─── Data
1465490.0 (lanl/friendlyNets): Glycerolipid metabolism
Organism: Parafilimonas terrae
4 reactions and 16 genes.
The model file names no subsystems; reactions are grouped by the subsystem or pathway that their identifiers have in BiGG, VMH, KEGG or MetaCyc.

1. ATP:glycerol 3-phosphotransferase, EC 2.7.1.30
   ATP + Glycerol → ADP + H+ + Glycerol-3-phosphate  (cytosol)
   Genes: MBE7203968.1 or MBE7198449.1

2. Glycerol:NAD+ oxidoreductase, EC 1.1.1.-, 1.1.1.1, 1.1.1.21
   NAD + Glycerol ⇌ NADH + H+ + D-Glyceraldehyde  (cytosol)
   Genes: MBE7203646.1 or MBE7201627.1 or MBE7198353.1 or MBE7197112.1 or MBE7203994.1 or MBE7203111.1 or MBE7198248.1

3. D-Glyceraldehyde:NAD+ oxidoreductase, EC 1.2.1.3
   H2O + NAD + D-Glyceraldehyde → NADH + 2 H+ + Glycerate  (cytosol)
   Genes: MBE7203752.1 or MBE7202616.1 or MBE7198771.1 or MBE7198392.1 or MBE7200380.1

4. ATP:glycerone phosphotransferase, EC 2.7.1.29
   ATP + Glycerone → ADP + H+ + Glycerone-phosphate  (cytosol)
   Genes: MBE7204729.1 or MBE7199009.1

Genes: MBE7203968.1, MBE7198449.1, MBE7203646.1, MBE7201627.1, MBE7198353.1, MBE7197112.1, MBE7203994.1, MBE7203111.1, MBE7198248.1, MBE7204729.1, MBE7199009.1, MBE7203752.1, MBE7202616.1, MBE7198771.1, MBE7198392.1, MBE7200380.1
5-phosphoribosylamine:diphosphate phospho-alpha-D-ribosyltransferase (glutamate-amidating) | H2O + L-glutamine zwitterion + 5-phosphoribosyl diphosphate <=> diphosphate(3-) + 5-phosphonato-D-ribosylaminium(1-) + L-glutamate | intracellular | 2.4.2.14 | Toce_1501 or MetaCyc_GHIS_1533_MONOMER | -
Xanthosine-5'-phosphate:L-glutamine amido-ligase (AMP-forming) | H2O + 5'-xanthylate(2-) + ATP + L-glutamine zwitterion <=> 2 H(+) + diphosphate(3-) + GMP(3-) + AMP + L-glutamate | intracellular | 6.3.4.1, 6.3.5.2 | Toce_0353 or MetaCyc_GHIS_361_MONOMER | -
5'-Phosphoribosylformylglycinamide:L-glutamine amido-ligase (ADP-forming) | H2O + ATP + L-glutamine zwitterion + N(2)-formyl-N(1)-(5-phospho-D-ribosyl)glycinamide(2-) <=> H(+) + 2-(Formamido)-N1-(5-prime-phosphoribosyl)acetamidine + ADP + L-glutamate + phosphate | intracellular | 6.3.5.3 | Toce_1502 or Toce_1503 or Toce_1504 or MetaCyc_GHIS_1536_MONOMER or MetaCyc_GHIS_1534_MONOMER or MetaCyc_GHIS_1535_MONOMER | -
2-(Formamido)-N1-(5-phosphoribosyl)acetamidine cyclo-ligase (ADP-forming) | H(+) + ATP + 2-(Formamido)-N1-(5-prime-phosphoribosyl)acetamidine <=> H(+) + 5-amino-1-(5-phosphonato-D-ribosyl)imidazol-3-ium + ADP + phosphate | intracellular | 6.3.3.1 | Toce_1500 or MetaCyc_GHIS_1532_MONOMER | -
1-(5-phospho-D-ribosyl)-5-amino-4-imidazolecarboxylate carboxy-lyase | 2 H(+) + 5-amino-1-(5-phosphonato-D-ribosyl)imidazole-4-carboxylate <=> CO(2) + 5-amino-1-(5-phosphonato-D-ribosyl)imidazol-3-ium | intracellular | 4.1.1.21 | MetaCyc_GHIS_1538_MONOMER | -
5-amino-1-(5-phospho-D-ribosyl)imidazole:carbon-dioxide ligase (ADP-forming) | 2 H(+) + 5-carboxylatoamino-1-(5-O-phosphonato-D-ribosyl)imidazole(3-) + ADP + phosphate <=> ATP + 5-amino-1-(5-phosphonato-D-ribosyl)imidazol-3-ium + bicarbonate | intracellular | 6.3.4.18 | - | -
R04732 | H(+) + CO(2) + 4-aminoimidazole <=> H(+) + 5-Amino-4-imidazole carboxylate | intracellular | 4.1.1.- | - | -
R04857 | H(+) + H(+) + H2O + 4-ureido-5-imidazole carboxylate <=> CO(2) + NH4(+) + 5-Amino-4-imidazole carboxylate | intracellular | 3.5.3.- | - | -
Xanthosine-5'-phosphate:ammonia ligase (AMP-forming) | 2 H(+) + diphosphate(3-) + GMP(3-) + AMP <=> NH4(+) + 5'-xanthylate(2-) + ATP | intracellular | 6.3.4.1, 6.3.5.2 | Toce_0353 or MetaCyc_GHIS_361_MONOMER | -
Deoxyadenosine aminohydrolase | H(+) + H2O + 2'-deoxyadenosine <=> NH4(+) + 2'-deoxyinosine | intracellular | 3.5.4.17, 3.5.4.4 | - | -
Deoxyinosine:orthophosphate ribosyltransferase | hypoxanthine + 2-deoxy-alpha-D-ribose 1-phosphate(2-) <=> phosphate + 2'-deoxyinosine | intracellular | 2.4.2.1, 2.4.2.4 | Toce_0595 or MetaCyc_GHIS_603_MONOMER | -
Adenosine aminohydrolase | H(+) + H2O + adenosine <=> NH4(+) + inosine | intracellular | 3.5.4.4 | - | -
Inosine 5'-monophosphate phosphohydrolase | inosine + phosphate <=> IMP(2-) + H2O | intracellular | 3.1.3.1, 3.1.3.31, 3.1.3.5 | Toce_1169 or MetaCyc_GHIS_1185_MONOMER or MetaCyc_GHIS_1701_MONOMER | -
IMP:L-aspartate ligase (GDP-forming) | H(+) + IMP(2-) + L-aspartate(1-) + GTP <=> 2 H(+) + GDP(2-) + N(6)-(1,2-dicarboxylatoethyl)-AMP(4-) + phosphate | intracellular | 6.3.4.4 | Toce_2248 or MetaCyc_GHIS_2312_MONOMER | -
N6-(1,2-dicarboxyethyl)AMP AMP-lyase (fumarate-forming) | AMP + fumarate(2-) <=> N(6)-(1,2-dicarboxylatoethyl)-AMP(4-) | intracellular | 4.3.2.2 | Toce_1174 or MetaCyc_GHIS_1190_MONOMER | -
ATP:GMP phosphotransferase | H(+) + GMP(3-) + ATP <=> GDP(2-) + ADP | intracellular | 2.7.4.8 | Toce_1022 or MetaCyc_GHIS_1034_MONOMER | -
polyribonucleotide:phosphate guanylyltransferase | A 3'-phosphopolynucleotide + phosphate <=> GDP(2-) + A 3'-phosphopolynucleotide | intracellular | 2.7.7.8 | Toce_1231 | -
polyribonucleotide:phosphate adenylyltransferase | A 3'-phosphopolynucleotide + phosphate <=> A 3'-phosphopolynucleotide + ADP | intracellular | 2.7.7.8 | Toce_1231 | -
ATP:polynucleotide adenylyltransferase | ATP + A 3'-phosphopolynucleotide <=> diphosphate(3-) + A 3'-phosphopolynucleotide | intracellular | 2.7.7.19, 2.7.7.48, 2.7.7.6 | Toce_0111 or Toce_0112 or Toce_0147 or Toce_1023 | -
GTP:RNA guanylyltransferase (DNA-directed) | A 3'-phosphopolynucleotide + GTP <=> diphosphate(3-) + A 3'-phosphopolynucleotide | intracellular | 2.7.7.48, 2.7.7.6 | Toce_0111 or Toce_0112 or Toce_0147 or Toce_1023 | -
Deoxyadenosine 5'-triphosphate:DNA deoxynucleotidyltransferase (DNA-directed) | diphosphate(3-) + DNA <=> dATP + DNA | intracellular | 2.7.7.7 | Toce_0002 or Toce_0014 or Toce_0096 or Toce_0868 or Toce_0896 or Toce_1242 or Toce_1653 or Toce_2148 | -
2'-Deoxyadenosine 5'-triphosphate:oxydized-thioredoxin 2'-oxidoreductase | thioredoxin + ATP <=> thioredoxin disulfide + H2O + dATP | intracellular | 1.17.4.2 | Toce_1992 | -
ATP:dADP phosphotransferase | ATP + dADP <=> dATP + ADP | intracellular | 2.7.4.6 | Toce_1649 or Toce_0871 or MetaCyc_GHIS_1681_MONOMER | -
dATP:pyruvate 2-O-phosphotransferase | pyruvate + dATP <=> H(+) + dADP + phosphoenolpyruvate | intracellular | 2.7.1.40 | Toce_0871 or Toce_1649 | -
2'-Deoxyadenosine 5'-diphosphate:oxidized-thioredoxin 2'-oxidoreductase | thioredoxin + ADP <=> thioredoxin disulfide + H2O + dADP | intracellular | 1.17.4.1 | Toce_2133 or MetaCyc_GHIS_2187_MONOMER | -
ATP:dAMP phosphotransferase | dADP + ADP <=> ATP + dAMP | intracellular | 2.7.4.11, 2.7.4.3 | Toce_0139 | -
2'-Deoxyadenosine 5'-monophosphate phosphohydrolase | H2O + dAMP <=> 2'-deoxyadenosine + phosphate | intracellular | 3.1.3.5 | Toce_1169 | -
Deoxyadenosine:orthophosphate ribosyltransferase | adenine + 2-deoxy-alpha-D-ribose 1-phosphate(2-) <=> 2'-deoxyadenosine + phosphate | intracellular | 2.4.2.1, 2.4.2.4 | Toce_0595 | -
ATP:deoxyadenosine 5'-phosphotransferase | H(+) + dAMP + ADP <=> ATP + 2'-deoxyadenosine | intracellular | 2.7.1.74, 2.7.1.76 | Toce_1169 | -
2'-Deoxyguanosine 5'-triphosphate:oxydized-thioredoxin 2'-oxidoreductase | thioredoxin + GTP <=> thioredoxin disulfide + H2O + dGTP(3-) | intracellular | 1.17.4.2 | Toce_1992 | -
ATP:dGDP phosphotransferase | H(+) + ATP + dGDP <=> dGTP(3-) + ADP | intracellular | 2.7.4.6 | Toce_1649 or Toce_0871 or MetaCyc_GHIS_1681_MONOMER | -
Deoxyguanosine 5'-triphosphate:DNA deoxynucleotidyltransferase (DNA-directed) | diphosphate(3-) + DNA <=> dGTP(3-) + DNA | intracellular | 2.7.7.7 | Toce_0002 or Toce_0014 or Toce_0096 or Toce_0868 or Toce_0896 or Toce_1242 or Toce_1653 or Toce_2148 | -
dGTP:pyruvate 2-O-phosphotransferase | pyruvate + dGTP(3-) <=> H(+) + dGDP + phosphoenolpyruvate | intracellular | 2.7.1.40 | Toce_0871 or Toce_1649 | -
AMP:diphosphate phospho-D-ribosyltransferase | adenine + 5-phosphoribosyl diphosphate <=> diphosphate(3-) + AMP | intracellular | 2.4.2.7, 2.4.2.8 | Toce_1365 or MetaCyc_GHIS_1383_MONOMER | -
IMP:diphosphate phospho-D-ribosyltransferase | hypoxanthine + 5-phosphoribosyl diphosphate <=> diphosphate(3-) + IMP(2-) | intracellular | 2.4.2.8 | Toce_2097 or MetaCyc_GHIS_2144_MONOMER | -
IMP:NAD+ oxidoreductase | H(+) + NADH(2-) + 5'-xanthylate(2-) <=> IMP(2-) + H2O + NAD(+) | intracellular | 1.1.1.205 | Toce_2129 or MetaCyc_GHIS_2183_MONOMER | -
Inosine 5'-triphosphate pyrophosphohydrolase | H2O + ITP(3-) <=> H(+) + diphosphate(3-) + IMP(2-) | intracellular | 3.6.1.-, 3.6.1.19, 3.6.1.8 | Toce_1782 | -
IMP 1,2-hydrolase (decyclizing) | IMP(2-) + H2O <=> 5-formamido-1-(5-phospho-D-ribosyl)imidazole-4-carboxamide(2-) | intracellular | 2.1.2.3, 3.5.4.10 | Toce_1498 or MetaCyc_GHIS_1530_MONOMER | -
──────
• Exercise requirements: Look through the entries, and return every line that the word "deoxyinosine" appears in.

• Problem solution:
Deoxyadenosine aminohydrolase | H(+) + H2O + 2'-deoxyadenosine <=> NH4(+) + 2'-deoxyinosine | intracellular | 3.5.4.17, 3.5.4.4 | - | -
Deoxyinosine:orthophosphate ribosyltransferase | hypoxanthine + 2-deoxy-alpha-D-ribose 1-phosphate(2-) <=> phosphate + 2'-deoxyinosine | intracellular | 2.4.2.1, 2.4.2.4 | Toce_0595 or MetaCyc_GHIS_603_MONOMER | -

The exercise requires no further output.